What you will do: Transcribe all of the records precisely as they are presented.

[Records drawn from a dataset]
=== Section Start ===
MapMan bin: Chromatin organisation > post-translational histone modification > histone acetylation > histone acetyltransferase (HAC/HPCAT)
Species: Erigeron canadensis
Database: MapMan bin assignment (PLAZA 5.0)
Identifier: 12.3.1.2
Parent terms: is a Chromatin organisation > post-translational histone modification > histone acetylation

Genes assigned to this bin (6):
- ECA232G2502
- ECA238G2648
- ECA246G0452
- ECA246G3011
- ECA246G4464
- ECA247G1226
=== Section End ===
Your solution:
MapMan bin: Chromatin organisation > post-translational histone modification > histone acetylation > histone acetyltransferase (HAC/HPCAT)
Species: Erigeron canadensis
Database: MapMan bin assignment (PLAZA 5.0)
Identifier: 12.3.1.2
Parent terms: is a Chromatin organisation > post-translational histone modification > histone acetylation

Genes assigned to this bin (6):
- ECA232G2502
- ECA238G2648
- ECA246G0452
- ECA246G3011
- ECA246G4464
- ECA247G1226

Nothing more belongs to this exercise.